На простыне под мальчиком и на пододеяльнике над мальчиком стояли сивые штампы; штампов на наволочке не было. От долгого смотрения вверх после пробуждения у Жени потекли слезы – такое случается с задумчивыми людьми и в более позднем возрасте. Одна слезинка щекочуще проползла по скуле и впиталась в наволочку, а другую Женя, не утерпев, смазал.

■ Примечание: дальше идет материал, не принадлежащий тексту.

[Kanchanadumkerng 2017] Kanchanadumkerng, P.; Sakka, M.; Sakka, K.; Wiwat, C. Characterization of endoglucanase from Paenibacillus sp. M33, a novel isolate from a freshwater swamp forest (2017), J. Basic Microbiol., 57, 121-131 .
[Lee 2018] Lee, J.P.; Kim, Y.A.; Kim, S.K.; Kim, H. Characterization of a multimodular endo-beta-1,4-glucanase (Cel9K) from Paenibacillus sp. X4 with a potential additive for saccharification (2018), J. Microbiol. Biotechnol., 28, 588-596 .
[You 2016] You, S.; He, Y.; Zhu, B.; Wang, B.; Li, D.; Peng, R.; Yao, Q. Expression, purification, biochemical characterization and structural modeling of an endo-beta-1,4-glucanase from Stachybotrys chartarum in Pichia pastoris (2016), J. Pure Appl. Microbiol., 10, 1-10 .
[Bai 2016] Bai, X.; Yuan, X.; Wen, A.; Li, J.; Bai, Y.; Shao, T. Cloning, expression and characterization of a cold-adapted endo-1, 4-beta-glucanase from Citrobacter farmeri A1, a symbiotic bacterium of Reticulitermes labralis (2016), PeerJ, 2016, e2679 .
[Cheng 2016] Cheng, J.; Huang, S.; Jiang, H.; Zhang, Y.; Li, L.; Wang, J.; Fan, C. Isolation and characterization of a non-specific endoglucanase from a metagenomic library of goat rumen (2016), World J. Microbiol. Biotechnol., 32, 1-8 .
[Ul Haq 2015] Ul Haq, I.; Muneer, B.; Hussain, Z.; Khan, M.; Afzal, S.; Majeed, S.; Akram, F.; Akmal, S. Thermodynamic and saccharification analysis of cloned GH12 endo-1,4-beta-glucanase from Thermotoga petrophila in a mesophilic host (2015), Protein Pept. Lett., 22, 785-794 .
[Zeng 2018] Zeng, X.; Xue, D. Increasing of activity and thermostability of cold active butanol-tolerant endoglucanase from a marine Rhodococcus sp. under high concentrations of butanol condition (2018), 3 Biotech, 8, 265 .
[Suleiman 2019] Suleiman, M.; Schroeder, C.; Klippel, B.; Schaefers, C.; Krueger, A.; Antranikian, G. Extremely thermoactive archaeal endoglucanase from a shallow marine hydrothermal vent from Vulcano Island (2019), Appl. Microbiol. Biotechnol., 103, 1267-1274 .
[de Araujo 2019] de Araujo, E.A.; de Oliveira Neto, M.; Polikarpov, I. Biochemical characterization and low-resolution SAXS structure of two-domain endoglucanase BlCel9 from Bacillus licheniformis (2019), Appl. Microbiol. Biotechnol., 103, 1275-1287 .
[Prajapati 2018] Prajapati, B.P.; Kumar Suryawanshi, R.; Agrawal, S.; Ghosh, M.; Kango, N. Characterization of cellulase from Aspergillus tubingensis NKBP-55 for generation of fermentable sugars from agricultural residues (2018), Biores. Technol., 250, 733-740 .
[Zanchetta 2018] Zanchetta, A.; Dos Santos, A.C.F.; Ximenes, E.; da Costa Carreira Nunes, C.; Boscolo, M.; Gomes, E.; Ladisch, M.R. Temperature dependent cellulase adsorption on lignin from sugarcane bagasse (2018), Biores. Technol., 252, 143-149 .
[Jeng 2019] Jeng, W.Y.; Liu, C.I.; Lu, T.J.; Lin, H.J.; Wang, N.C.; Wang, A.H. Crystal structures of the C-terminally truncated endoglucanase Cel9Q from Clostridium thermocellum complexed with cellodextrins and Tris (2019), ChemBioChem, 20, 295-307 .
[Berto 2019] Berto, G.L.; Velasco, J.; Tasso Cabos Ribeiro, C.; Zanphorlin, L.M.; Noronha Domingues, M.; Tyago Murakami, M.; Polikarpov, I.; de Oliveira, L.C.; Ferraz, A.; Segato, F. Functional characterization and comparative analysis of two heterologous endoglucanases from diverging subfamilies of glycosyl hydrolase family 45 (2019), Enzyme Microb. Technol., 120, 23-35 .
[Khalili Ghadikolaei 2018] Khalili Ghadikolaei, K.; Gharechahi, J.; Haghbeen, K.; Akbari Noghabi, K.; Hosseini Salekdeh, G.; Shahbani Zahiri, H. A cold-adapted endoglucanase from camel rumen with high catalytic activity at moderate and low temperatures an anomaly of truly cold-adapted evolution in a mesophilic environment (2018), Extremophiles, 22, 315-326 .
[Basit 2018] Basit, A.; Liu, J.; Miao, T.; Zheng, F.; Rahim, K.; Lou, H.; Jiang, W. Characterization of two endo-beta-1, 4-xylanases from Myceliophthora thermophila and their saccharification efficiencies, synergistic with commercial cellulase (2018), Front. Microbiol., 9, 233 .
[Chen 2018b] Chen, C.C.; Gao, G.J.; Kao, A.L.; Tsai, Z.C. Bi-functional fusion enzyme (EG-M-Xyn)EG-M-Xyn displaying endoglucanase and xylanase activities and its utility in improving lignocellulose degradation (2018), Int. J. Biol. Macromol., 111, 722-729 .
[Hua 2018] Hua, C.; Li, W.; Han, W.; Wang, Q.; Bi, P.; Han, C.; Zhu, L. Characterization of a novel thermostable GH7 endoglucanase from Chaetomium thermophilum capable of xylan hydrolysis (2018), Int. J. Biol. Macromol., 117, 342-349 .
[Zhao 2018] Zhao, J.; Guo, C.; Zhang, L.; Tian, C. Biochemical and functional characterization of a novel thermoacidophilic, heat and halo-ionic liquids tolerant endo-beta-1,4-glucanase from saline-alkaline lake soil microbial metagenomic DNA (2018), Int. J. Biol. Macromol., 118, 1035-1044 .
[Li 2018b] Li, W.; Ji, P.; Zhou, Q.; Hua, C.; Han, C. Insights into the synergistic biodegradation of waste papers using a combination of thermostable endoglucanase and cellobiohydrolase from Chaetomium thermophilum (2018), Mol. Biotechnol., 60, 49-54 .
[Li 2018c] Li, L.; Huang, C.; Zhao, F.; Deng, T.; Lin, Y.; Zheng, S.; Liang, S.; Han, S. Improved production and characterization of Volvariella volvacea endoglucanase 1 expressed in Pichia pastoris (2018), Protein Expr. Purif., 152, 107-113 .
[Schroeder 2018] Schroeder, C.; Burkhardt, C.; Busch, P.; Schirrmacher, G.; Claren, J.; Antranikian, G. Characterization of a theme C glycoside hydrolase family 9 endo-beta-glucanase from a biogas reactor metagenome (2018), Protein J., 37, 454-460 .
[Ma 2020] Ma, L.; Aizhan, R.; Wang, X.; Yi, Y.; Shan, Y.; Liu, B.; Zhou, Y.; Lue, X. Cloning and characterization of low-temperature adapted GH5-CBM3 endo-cellulase from Bacillus subtilis 1AJ3 and their application in the saccharification of switchgrass and coffee grounds (2020), AMB Express, 10, 42.
[Zhao 2021] Zhao, X.; Liu, L.; Deng, Z.; Liu, S.; Yun, J.; Xiao, X.; Li, H. Screening, cloning, enzymatic properties of a novel thermostable cellulase enzyme, and its potential application on water hyacinth utilization (2021), Int. Microbiol., 24, 337-349.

Он лежал на крайней кровати и, повернувшись на бок, увидел остальные одиннадцать, стоящие впритык и образующие сонный кроватный ряд. Дети явно спали, и сказочная тишина пульсировала от их легкого слаженного дыхания. Ни воспитательницы, ни нянечки поблизости не было.
Женя впервые проснулся так – посреди тихого часа, в сонном царстве; он прислушивался, прислушивался, и ему становилось жутко и весело. Зажмурившись и снова открыв глаза, он зачем-то принялся дышать в ритм со всеми, а это было сложно: не хватало воздуха, но Женя боялся нарушить пульс тишины и дышал в лад.
И вдруг с мальчиком начало происходить нечто странное: вздохнув в очередной раз, он вспомнил, что раньше, когда еще не мог говорить, он постоянно слышал пульс тишины, даже если тихо и не было. Тогда он понимал грандиозную важность этого пульса, понимал, что взрослые ничего подобного не слышат, жалел их и совсем не хотел учиться разговаривать. Выдохнув и вздохнув вновь, Женя почувствовал, что его глаза, совсем недавно высохшие, мгновенно помокрели, и ему вспомнилась еще одна часть величайшей тайны, открытой младенцам. Ему вспомнилось то, что он видел раньше, когда еще не мог говорить, – то, за чем он внимательно наблюдал тогда и чего не опишешь словами.